In Stockton Citizens for Sensible Planning v. City of Stockton (2012) 2012 Cal.App. LEXIS 1175, the appellate court affirmed a trial court decision dismissing petitioner’s lawsuit seeking a writ of mandate to compel the City of Stockton to vacate its approval of a Wal-Mart supercenter based on alleged violations of planning and zoning laws. The court found that the action was time barred under Government Code section 65009(c)(1)(E) because it was not commenced within 90 days after the city approved the project.
In 1989, the city approved a plan for development of a 1,239-acre site in northwest Stockton, which included a mix of residential, commercial, recreational and open-space uses. In 2001, due to changed market conditions, the developer proposed revisions to the plan to reduce the densities and revise the land use designations originally approved. The city approved a master development plan incorporating these changes and certified a supplemental environmental impact report (EIR) on January 29, 2002. The master development plan included provisions allowing for approval of specific projects within the plan area by the city planning director if staff determined the project was consistent with the master development plan, subject to appeal to the planning commission.
In the fall of 2003, a proposal and plans for a 207,000-acre Wal-Mart retail store on a 22.38-acre portion of the site were submitted to the city’s design review board. On December 15, 2003, the director of the city’s community development department sent a letter stating that staff had completed its initial review and had determined that the plans were in substantial conformance with the master development plan, subject to minor listed corrections. On February 5, 2004, Wal-Mart wrote to the director seeking confirmation that the director’s letter had constituted approval of the project for purposes of appeal. The director initialed and returned a copy of the letter as requested, confirming that he had approved the project as consistent with the master development plan as of December 15, 2003.

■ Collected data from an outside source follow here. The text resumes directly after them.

# Mephobarbital

Organism: Homo sapiens
Source: DSigDB
Evidence: PubChem bioassay activity

Targets (1):
- AR (androgen receptor): Potency 26.6032 uM
regulation of proteolysis
Canis lupus familiaris, Gene Ontology annotations

Any process that modulates the frequency, rate or extent of the hydrolysis of a peptide bond or bonds within a protein.

Identifier: GO:0030162
Synonyms: regulation of peptidolysis
Parent terms: is a regulation of protein metabolic process
Regulates: regulates proteolysis
Child terms with annotated genes: negative regulation of proteolysis (27); positive regulation of proteolysis (31); regulation of membrane protein ectodomain proteolysis (17); regulation of peptidase activity (1); regulation of protein processing (23)
Aspect: biological process
Evidence codes: IBA biological aspect of ancestor; IEA electronic annotation

Genes annotated directly (6):
- SPOPL (speckle type BTB/POZ protein like): involved in, IBA
- PARL (presenilin associated rhomboid like): involved in, IEA
- NEDD8 (NEDD8 ubiquitin like modifier): involved in, IBA
- CLN3 (CLN3 lysosomal/endosomal transmembrane protein, battenin): involved in, IEA
- GSAP (gamma-secretase activating protein): involved in, IEA
- SPOP (speckle type BTB/POZ protein): involved in, IBA

Further genes annotated to more specific terms (60):
- TNP2 (transition protein 2)
- TIMP2 (TIMP metallopeptidase inhibitor 2)
- TRIM32 (tripartite motif containing 32)
- SPINK9
- FADD (Fas associated via death domain)
- CSTB (cystatin B)
- MYH9 (myosin heavy chain 9)
- STUB1 (STIP1 homology and U-box containing protein 1)
- LOC102154527 (metalloproteinase inhibitor 1-like)
- PTPN3 (protein tyrosine phosphatase non-receptor type 3)
- NKD2 (NKD inhibitor of WNT signaling pathway 2)
- F12 (coagulation factor XII)
- THBS1 (thrombospondin 1)
- IL10 (interleukin 10)
- NRDC (nardilysin convertase)
- SUFU (SUFU negative regulator of hedgehog signaling)
- VTN (vitronectin)
- KNG1 (kininogen 1)
- TSPAN17 (tetraspanin 17)
- ADRA2A (adrenoceptor alpha 2A)
- APOE (apolipoprotein E)
- BAG2 (BAG cochaperone 2)
- SPINK14 (serine peptidase inhibitor Kazal type 14 (putative))
- TMEM98 (transmembrane protein 98)
- LOC119878767 (glia-derived nexin)
- TIMP1 (TIMP metallopeptidase inhibitor 1)
- RHBDD1 (rhomboid domain containing 1)
- ACP4 (acid phosphatase 4)
- GSK3B (glycogen synthase kinase 3 beta)
- BAG6 (BAG cochaperone 6)
- SERPINE1 (serpin family E member 1)
- HDAC2 (histone deacetylase 2)
- F2 (coagulation factor II, thrombin)
- TIMP4 (TIMP metallopeptidase inhibitor 4)
- ANXA2 (annexin A2)
- PLGRKT (plasminogen receptor with a C-terminal lysine)
- TBC1D10A (TBC1 domain family member 10A)
- ASPH (aspartate beta-hydroxylase)
- IST1 (IST1 factor associated with ESCRT-III)
- TNFRSF1B (TNF receptor superfamily member 1B)
- LOC100687983 (annexin A2-like)
- SNX9 (sorting nexin 9)
- OGT (O-linked N-acetylglucosamine (GlcNAc) transferase)
- GAS1 (growth arrest specific 1)
- ADAM8 (ADAM metallopeptidase domain 8)
- ASTL (astacin like metalloendopeptidase)
- IL1B (interleukin 1 beta)
- SPINK7 (serine peptidase inhibitor Kazal type 7)
- CDK5 (cyclin dependent kinase 5)
- CLN6 (CLN6 transmembrane ER protein)
- LRRK2 (leucine rich repeat kinase 2)
- HDAC6 (histone deacetylase 6)
- TNF (tumor necrosis factor)
- IFNG (interferon gamma)
- TIMP3 (TIMP metallopeptidase inhibitor 3)
- PRSS37 (serine protease 37)
- SERPINF2 (serpin family F member 2)
- CCBE1 (collagen and calcium binding EGF domains 1)
- CSTA (cystatin A)
- TM4SF20 (transmembrane 4 L six family member 20)
Organism: Homo sapiens
Source: Enrichr library PFOCR Pathways 2023
Set type: genes read from a pathway figure of a published paper
Resource: https://pfocr.wikipathways.org/

Genes (9):
- APC (APC regulator of Wnt signaling pathway)
- DKK1 (dickkopf Wnt signaling pathway inhibitor 1)
- LEF1 (lymphoid enhancer binding factor 1)
- LRP5 (LDL receptor related protein 5)
- LRP6 (LDL receptor related protein 6)
- ROR2 (ROR family WNT receptor 2)
- RYK (receptor like tyrosine kinase)
- SFRP1 (secreted frizzled related protein 1)
- SRC (SRC proto-oncogene, non-receptor tyrosine kinase)

Gene list: PMC2972700 F1
Study: PMC2972700
Transcription factor: ZNF283 (zinc finger protein 283)
Species: Homo sapiens
Database: ChEA3 tissue library, all tissues
Content: genes co-expressed with the factor in samples of this tissue

Co-expressed genes (300):
ZNF556, ZBTB8A, RPS6KA5, ZBTB8B, ZNF506, ZNF793, FAM221A, TSLIG3C, GEMIN6, NMNAT1, CA5A, RP11-331G2.6, HERC2P8, HERC2P5, GATD1, SLC35E3, TMEM192, C15orf40, METTL2B, PEX26, CMB9-22P13.1, MPV17L, MGC2752, C5AR2, NPFFR1,
CHST12, MCF2L2, L2HGDH, USHBP1, ZNF891, ZNF726, TCF23, ZNF26, ZNF70, TSPAN10, HCAR1, RP11-307A17.2, RP5-1000K24.2, AL354828.2, ZNF713, CCNB3P1, ACBD7, RP11-566K19.12, SLC9A4, BCAS4, ZBTB25, ZNF716, CTD-2521M24.4, OPHN1, RP11-2I17.1,
ZNF554, MORN3, OPA3, C4orf36, AP4S1, PCDHA4, OR7E94P, ZKSCAN3, TRIM73, WDPCP, GABPB2, KPNA5, ZNF445, RASGRP3, IHO1, TMEM266, AGO3, ARMC10, KCNG4, TRIM72, PSPN, CDKL5, SPC25, OPRD1, ORC4,
MPLKIP, AP1M1, ZNF8, MED15P9, ABCC9, ZNF674, RP11-153I24.5, AS3MT, CRPPA, C2orf81, RPLP0P2, SPRYD4, AC074019.2, SAG, CATSPERG, LRRC57, RPP14, ORC6, CMC2, RPAIN, IZUMO2, ZNF383, SPINK9, ZNF527, ZNF431,
OLA1P2, CFAP97D1, DAPK2, RP11-286N22.8, SLC26A8, ZNF665, ZNF382, ZNF774, C2orf92, TBC1D8B, CYSLTR1, TCEANC2, XPNPEP3, EBPL, DISP2, USP8, XKR9, SPIRE2, AC012454.4, SCAND2P, SLC25A16, RP11-339B9.1, RP11-586D19.1, ATP1A4, RP11-270M14.1,
AC111200.2, KCTD19, PKD1L2, ZNF785, NEK5, FTLP10, SLC51A, OLA1P3, AC156455.2, FRMPD1, GTF2IRD2, HAP1, AC110926.4, EFCAB11, NCMAP, HINFP, CRX, FUT2, TMEM213, KB-1980E6.2, ZNF320, ELOCP33, AC010886.2, ZNF791, NDUFV3,
FAM110D, ADGRD2, ZNF843, ZNF850, AC016712.1, YWHAQP5, FUT1, AC004953.1, FTO, PDE4C, CDHR4, MGAT4C, SPECC1L-ADORA2A, BCL2L14, AAMDC, CNR2, WTIP, ABHD1, LYPD5, F2RL3, TRUB2, GPALPP1, CYP27C1, SLC27A5, METTL21A,
AACS, MTND4P30, YIPF4, STMND1, PGBD4, CACNA1D, CLN3, FAM227A, C9orf85, P2RX5-TAX1BP3, AC073065.3, EGFL8, HELB, CHST6, CEACAM22P, SLC19A4P, CTB-134H23.3, PPP5D1P, ZNF90P3, CSPG4P12, INMT, RP11-804M7.1, FBXL20, ZNF273, LRRC36,
SCIMP, RILPL1, BNIP3P37, TSLIG1, AC025335.1, C17orf75, AC129778.2, KLHL33, NOL9, ZNF397, MANSC1, ADAMTSL3, LY6G5C, CNKSR3, INSC, RP11-347C12.3, OR7D2, CRYBB2P1, PAAF1, LRTOMT, CCDC122, HOOK3, DMC1, DDX50P1, UBXN2A,
PSMD10P2, BNIP3P28, KIR3DX1, AC009967.3, PCDHA9, XKR4, FAAP24, RP11-229P13.2, ZNF587, PLIN5, DHODH, ZNF829, PDE12, FLT3LG, IGHVII-30-43, SHOX, TLCD2, TMEM116, LRMDA, PDZD7, ZNF396, DAND5, PDE6A, CTC-281F24.3, AP006285.1,
AP006285.2, RP11-583F2.1, BTBD7P1, SLC36A2, TBXA2R, RP11-15G8.1, VWA5B1, C2CD3, ZNF583, SPACA6, PCDHB13, PCSK7, CTD-2245F17.3, C1orf167, NUGGC, TMPRSS11BNL, ZNF169, ZDHHC24, ZNF788P, RDH13, RSPH3, GOSR1, CFAP74, CTC-543D15.1, PCDHB1,
ZNF347, MRPS17P1, MOGAT3, ASB18, MAPKAPK5, SBF2, BCL2L15, PTGES3L, ORAI2, DYDC1, FAM153CP, CATSPERB, RP11-390M11.1, HNRNPA1P54, GTF2IP7, LHFPL5, TUBD1, GNRHR2, AC019109.1, KIN, MKRN9P, DOCK8-AS1, OR13I1P, TRIM16L, IFT20
Organism: Caenorhabditis elegans
Source: WormEnrichr library GO Biological Process GeneRIF
Set type: genes linked to the term through PubMed papers that mention both

Genes (25):
- cdk-5 (Cyclin-dependent-like kinase 5)
- unc-16 (JNK-interacting protein)
- snt-1 (C2 domain-containing protein;Synaptotagmin-1)
- unc-23 (BAG domain-containing protein)
- unc-6 (Netrin unc-6)
- unc-13 (Phorbol ester/diacylglycerol-binding protein unc-13;Protein kinase C)
- unc-104 (Kinesin-like protein unc-104)
- arl-8 (ADP-ribosylation factor-like protein 8B)
- nca-2 (Ion transport domain-containing protein)
- hsp-1 (Heat shock protein hsp-1)
- rab-3 (Ras-related protein Rab-3)
- unc-14 (RUN domain-containing protein)
- rpm-1 (E3 ubiquitin-protein ligase rpm-1)
- unc-77 (Sodium leak channel NALCN)
- tax-2 (Cyclic nucleotide-binding domain-containing protein)
- mig-10 (Abnormal cell migration protein 10)
- tax-4 (Cyclic nucleotide-gated channel)
- unc-41 (Putative stoned B-like protein)
- rep-1 (Rab proteins geranylgeranyltransferase component A 1)
- atg-9 (Autophagy-related protein 9)
- pde-4 (Phosphodiesterase;putative 3',5'-cyclic-AMP phosphodiesterase pde-4)
- unc-5 (Netrin receptor unc-5)
- ptrn-1 (Patronin (microtubule-binding protein) homolog)
- abi-1 (SH3 domain-containing protein)
- lrk-1 (Leucine-rich repeat serine/threonine-protein kinase 1)

Gene list: synaptic vesicle localization (GO:0097479)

On February 17, 2004, the city director filed a notice of exemption (NOE) for the project with the county clerk. On July 22, 2004, more than five months after the filing of the NOE and seven months after issuance of the letter from the director, petitioners filed their petition for writ of mandate in the superior court.
On appeal of the trial court’s ruling that the petition was time barred, petitioners argued that the city’s approval of the project, in the form of a letter from the director of city’s community development department, did not trigger the 90-day limitations period because section 65009(c)(1)(E) is limited to challenges concerning variances and permits issued after a decision by a legislative body. The court found, however, that section 65009(c)(1)(E) is not so limited. The plain language of that section states that it applies to actions challenging any decision on matters listed in section 65901; in turn, that section lists any action in which the zoning administrator exercises powers granted by local ordinance.

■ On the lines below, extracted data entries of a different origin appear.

ETV3L human tf ARCHS4 coexpression
Homo sapiens, Enrichr library ARCHS4 TFs Coexp

Set type: genes whose expression correlates most with the named gene across public RNA-seq samples
Resource: http://amp.pharm.mssm.edu/archs4

Genes (299):
ABCD1, ABTB2, AC013444.1, ADA, ADGRE1, ADGRE2, ADORA2A, ADPRH, ADRA2B, AMPD3, ANKRD22, APOL3, ARHGAP31, ARHGEF10L, ARHGEF11, ATF3, ATP13A3, B4GALT5, BATF, BATF2, BCL2A1, BCL3, C1QA, C1QC, C3AR1,
CASP5, CCL2, CCL3, CCL3L1, CCL3L3, CCR5, CCRL2, CD163, CD163L1, CD274, CD4, CD40, CD68, CD80, CD83, CDKN1A, CEBPB, CFAP99, CH507-9B2.1, CHMP4B, CHST7, CLCF1, CMPK2, COL23A1, COXFA4L3,
CPVL, CREG1, CRLF2, CSF3, CTD-2192J16.22, CTSL, CTSZ, CXCL1, CXCL16, CXCL2, CXCL3, CXCL8, CXCL9, CYP27B1, DHX58, DOCK4, DOT1L, DRAM1, DSE, DTX2, DUSP2, DUSP5, EBI3, EHD1, ELL,
EMILIN2, EPOP, EPSTI1, ETV3, FCAMR, FCER1G, FCGRT, FFAR3, FLVCR2, FNIP2, FOLR2, FTH1, FTL, FUCA1, GADD45B, GADD45G, GBP1, GBP2, GCH1, GM2A, GPR132, GPR137B, GPR42, GPR84, GRAMD1A,
GRINA, GRN, HAPLN3, HAS1, HCAR2, HCK, HELZ2, HLX, ICAM1, IDO1, IER3, IFI30, IFI35, IFI44, IFIH1, IFIT3, IFNGR2, IL10, IL10RA, IL12B, IL15RA, IL18BP, IL19, IL1A, IL1B,
IL1RN, IL27, IL2RA, IL4I1, IL6, INSIG1, IRAK2, IRF5, IRF7, ISG15, ISG20, KCNN4, KMO, LACTB, LAIR1, LAP3, LGMN, LHFPL2, LILRA3, LILRB1, LILRB2, LILRB4, LILRB5, LITAF, LYN,
MAFB, MAN2B1, MAP2K3, MAP3K8, MAPKAPK2, MCOLN2, METRNL, MFSD2A, MGAT1, MMP19, MMP9, MNMIP1, MOB3C, MS4A4A, MS4A7, MSC, MTF1, MX2, MYO1G, MYO9B, N4BP2L1, NECTIN2, NEURL3, NFKB1, NFKB2,
NFKBIA, NFKBIE, NINJ1, NIPAL4, NPC2, NPL, NR1H3, OASL, OGFR, OLR1, OPRPN, OSCAR, P2RX4, P2RX7, P2RY6, PARP12, PDE4A, PDGFB, PFKFB3, PIK3AP1, PIK3R5, PILRA, PIM3, PLA2G7, PLAUR,
PLEKHM2, PLEKHO1, PLK3, PML, PSAP, PSTPIP2, PTGER2, PTGES3P1, PTGIR, PTGS2, PTPN1, PTX3, RAB7B, RASL11A, RELB, RGL1, RHBDF2, RIPK1, RNASE1, RNF19B, RP1-47A17.1, RP11-12A2.1, RP11-141C7.5, RP11-248J23.7, RP11-443P15.2,
RP11-486B10.4, RSAD2, SAMSN1, SBNO2, SEMA6B, SERPINB2, SGPP2, SIGLEC1, SIGLEC9, SIRPA, SLAMF1, SLAMF7, SLC15A3, SLC25A28, SLC2A6, SLC31A2, SLC39A8, SLC43A2, SLC43A3, SLC49A3, SNX8, SOCS1, SOCS3, SOD2, SPHK1,
SPSB1, SQOR, SRC, STAB1, STAT5A, STX11, STX4, TDRD7, TFEC, TICAM1, TLR2, TMEM150B, TMEM51, TNF, TNFAIP2, TNFAIP6, TNFAIP8, TNFRSF1B, TNFSF9, TNIP1, TNIP3, TOM1, TPRA1, TRAF1, TRAV12-1,
TRIM25, TRIP10, TRPM2, TSLP, TSPAN33, TXN, TYMP, TYROBP, UNC93B1, USP12, USP18, VAV1, VMO1, VSIG4, WARS1, WI2-1896O14.1, XXBAC-BCX360G3.2, XXBAC-BPG116M5.17, XXBAC-BPG541D20.6, XXBAC-BPG554J19.2, ZC3H12A, ZMYND15, ZNFX1, ZNRF2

In this case, the director was acting as the city’s zoning administrator and was exercising powers granted by local ordinance when he approved the project. The director’s approval was thus subject to the 90-day statute of limitations.

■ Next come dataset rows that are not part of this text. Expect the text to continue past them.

Organism: Mus musculus
Source: Mouse Genome Informatics, Mammalian Phenotype annotations of single-gene genotypes

Genes whose perturbation gives this phenotype (2):
- Enpp1 (ectonucleotide pyrophosphatase/phosphodiesterase 1): Enpp1<ttw-Ham>/Enpp1<ttw-Ham> PMID:24770645
- Ids (iduronate 2-sulfatase): Ids<tm1Dkji>/Y PMID:20652491

Further genes annotated to more specific terms (1):
- Tnf (tumor necrosis factor)

Phenotype: abnormal hand joint morphology
any structural anomaly of any skeletal joint that is part of a hand (manus)
Identifier: MP:0030811
Synonyms: abnormal manus joint morphology
Parent terms: is a abnormal synovial joint morphology; is a abnormal autopod joint morphology; is a abnormal forelimb joint morphology
Child terms with annotated genes: abnormal wrist joint morphology (1)
Organism: Candida tropicalis MYA-3404
Source: Gene Ontology annotations
Aspect: molecular function
Evidence codes: IEA electronic annotation

Genes annotated directly (2):
- PRX1: enables, IEA
- CTRG_02226 (peroxiredoxin): enables, IEA

GO term: thioredoxin peroxidase activity
Catalysis of the reaction: [thioredoxin]-dithiol + H2O2 = [thioredoxin]-disulfide + H2O.
Identifier: GO:0008379
Synonyms: thiol peroxidase activity; TPx activity; TrxPx activity
Parent terms: is a thioredoxin-dependent peroxiredoxin activity
Organism: Homo sapiens
Source: Enrichr library GWAS Catalog 2025
Set type: genes mapped to variants associated with a trait
Resource: https://www.ebi.ac.uk/gwas

Genes (38):
ADAM19, BACH2, CD247, CLEC16A, D2HGDH, EMSY, FADS2, GLB1, GLIS3, GSDMB, HLA-DQA1, HTR4, IL18R1, IL2, IL33, IL4R, IL7R, ITGB8, LPP, MARCO, MUC2, NDFIP1, NSMCE1, OTULINL, PTPRC,
RANGAP1, RERE, RORA, RPS26, RUNX1, SLC25A46, SLC7A10, SMAD3, STAT6, TBL1XR1, TSLP, TSPAN8, UBAC2

Gene list: MEDICATION USE (ADRENERGICS, INHALANTS)
# positive regulation of mitophagy (GO:1901526)

Organism: Mus musculus
Source: miEAA, GO Annotations indirect mature

microRNAs (16):
mmu-miR-876-5p, mmu-miR-5135, mmu-miR-883a-3p, mmu-miR-1199-5p, mmu-miR-9-5p, mmu-miR-3473c, mmu-miR-3082-5p, mmu-let-7b-5p, mmu-miR-139-5p, mmu-miR-3089-5p, mmu-miR-883b-3p, mmu-miR-363-5p, mmu-miR-1195, mmu-miR-759, mmu-miR-665-3p, mmu-miR-804
Relations of Homo sapiens TDP2 in curated interaction databases, through Pathway Commons

TDP2 interacts with ACP1 (BioGRID) [PMID 28675297]; AKAP9 (BioGRID) [PMID 21988832]; ARGLU1 (IntAct) [PMID 30698747]; ATP5MC2 (IntAct/BioGRID) [PMID 21988832]; ATXN1 (IntAct/BioGRID) [PMID 23275563]; ATXN3 (IntAct) [PMID 32814053]; AZIN1 (IntAct/BioGRID) [PMID 26186194, 28514442, 33961781]; BLK (IntAct/BioGRID) [PMID 32296183]; BTBD2 (IntAct/BioGRID) [PMID 27107012]; C19orf25 (BioGRID) [PMID 33961781]; C2orf88 (IntAct/BioGRID) [PMID 21988832]; CD40 (BioGRID/HPRD) [PMID 10764746]; CFTR (IntAct) [PMID 36012204]; COIL (BioGRID) [PMID 34079125]; COP1 (BioGRID) [PMID 37689310]; DDA1 (BioGRID) [PMID 37689310]; DLX3 (IntAct/BioGRID) [PMID 21988832]; DNM2 (IntAct) [PMID 32814053]; DVL2 (IntAct/BioGRID) [PMID 27107012]; ENTREP1 (IntAct) [PMID 34927784]; EPS8 (IntAct/BioGRID) [PMID 21988832]; ETS1 (BIND/IntAct/BioGRID/HPRD) [PMID 12743594, 15247905]; ETS2 (BIND/HPRD) [PMID 12743594]; FBL (IntAct/BioGRID) [PMID 29568061]; FLI1 (BIND/HPRD) [PMID 12743594].
TDP2 interacts with GOLGA2 (IntAct/BioGRID) [PMID 27107012]; GORASP1 (IntAct/BioGRID) [PMID 28514442, 33961781]; H3C1 (IntAct/BioGRID) [PMID 29568061]; H3C10 (IntAct/BioGRID) [PMID 29568061]; H3C11 (IntAct/BioGRID) [PMID 29568061]; H3C12 (IntAct/BioGRID) [PMID 29568061]; H3C2 (IntAct/BioGRID) [PMID 29568061]; H3C3 (IntAct/BioGRID) [PMID 29568061]; H3C4 (IntAct/BioGRID) [PMID 29568061]; H3C6 (IntAct/BioGRID) [PMID 29568061]; H3C7 (IntAct/BioGRID) [PMID 29568061]; H3C8 (IntAct/BioGRID) [PMID 29568061]; HNF4A (BIND) [PMID 14988562]; ISCA1 (BioGRID) [PMID 33961781]; JAM2 (IntAct/BioGRID) [PMID 21988832]; LMNA (IntAct/BioGRID) [PMID 29568061]; LYPD4 (IntAct/BioGRID) [PMID 28514442, 33961781]; MAPK6 (IntAct/BioGRID) [PMID 21900206]; MYC (BioGRID) [PMID 30415952]; NAA11 (BioGRID) [PMID 33961781]; NINL (BioGRID) [PMID 26485645]; OTUB1 (IntAct/BioGRID) [PMID 26752685]; PARK7 (BioGRID) [PMID 19023331]; PLA2G10 (IntAct/BioGRID) [PMID 28514442, 33961781]; PML (BioGRID) [PMID 34795231].
TDP2 interacts with PSEN1 (IntAct/BioGRID) [PMID 21988832]; RAB11A (IntAct/BioGRID) [PMID 21988832]; RAP2A (BioGRID) [PMID 33961781]; RNF181 (BioGRID) [PMID 33961781]; RNF4 (BioGRID) [PMID 29180619]; RNF7 (BioGRID) [PMID 33961781]; RSBN1 (IntAct/BioGRID) [PMID 28514442, 33961781]; SKIL (BIND/IntAct/BioGRID/HPRD) [PMID 15231748]; SMAD3 (IntAct/BioGRID) [PMID 21988832]; SNX13 (IntAct/BioGRID) [PMID 21988832]; SOX6 (IntAct/BioGRID) [PMID 35140242]; SPMIP5 (BioGRID) [PMID 33961781]; SRPK2 (IntAct/BioGRID) [PMID 23602568]; STAU1 (BioGRID) [PMID 36232890]; SUMO1 (BIND/BioGRID/HPRD) [PMID 14609633, 16524884]; SUMO2 (BioGRID) [PMID 16524884]; SUMO3 (IntAct/BioGRID) [PMID 16524884, 35914814]; TAP1 (IntAct/BioGRID) [PMID 21988832]; TBC1D32 (BioGRID) [PMID 32060556]; TCEAL1 (IntAct/BioGRID) [PMID 26186194, 28514442, 33961781]; TFIP11 (IntAct/BioGRID) [PMID 27107012]; TIPARP (BioGRID) [PMID 35439318]; TLE3 (BioGRID) [PMID 37689310]; TNFRSF1B (BioGRID/HPRD) [PMID 10764746]; TNFRSF8 (BioGRID/HPRD) [PMID 10764746].
TDP2 interacts with TP53 (BioGRID) [PMID 34795231]; TRAF2 (BioGRID/HPRD) [PMID 10764746]; TRAF3 (BioGRID/HPRD) [PMID 10764746]; TRAF5 (BioGRID/HPRD) [PMID 10764746]; TRAF6 (BioGRID/HPRD) [PMID 10764746]; UBE2I (BIND/BioGRID/HPRD) [PMID 14609633]; WBP2 (BioGRID) [PMID 27578003]; ZBED1 (BioGRID) [PMID 27068747].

This case is a follow up to the California Supreme Court’s ruling issued in 2010 in Stockton Citizens for Sensible Planning v. City of Stockton (2010) 48 Cal.4th 481, which held that petitioners’ challenge under the California Environmental Quality Act (CEQA) to city approval of a Wal-Mart Supercenter was likewise time barred because the suit was not commenced within the 35-day statute of limitations following posting of a facially valid NOE. As noted by the Supreme Court, the limitations periods set forth in CEQA are unusually short and are meant to ensure finality and predictability in land use planning decisions. As illustrated by this related appellate court ruling, the same is true of limitations periods under planning and zoning law.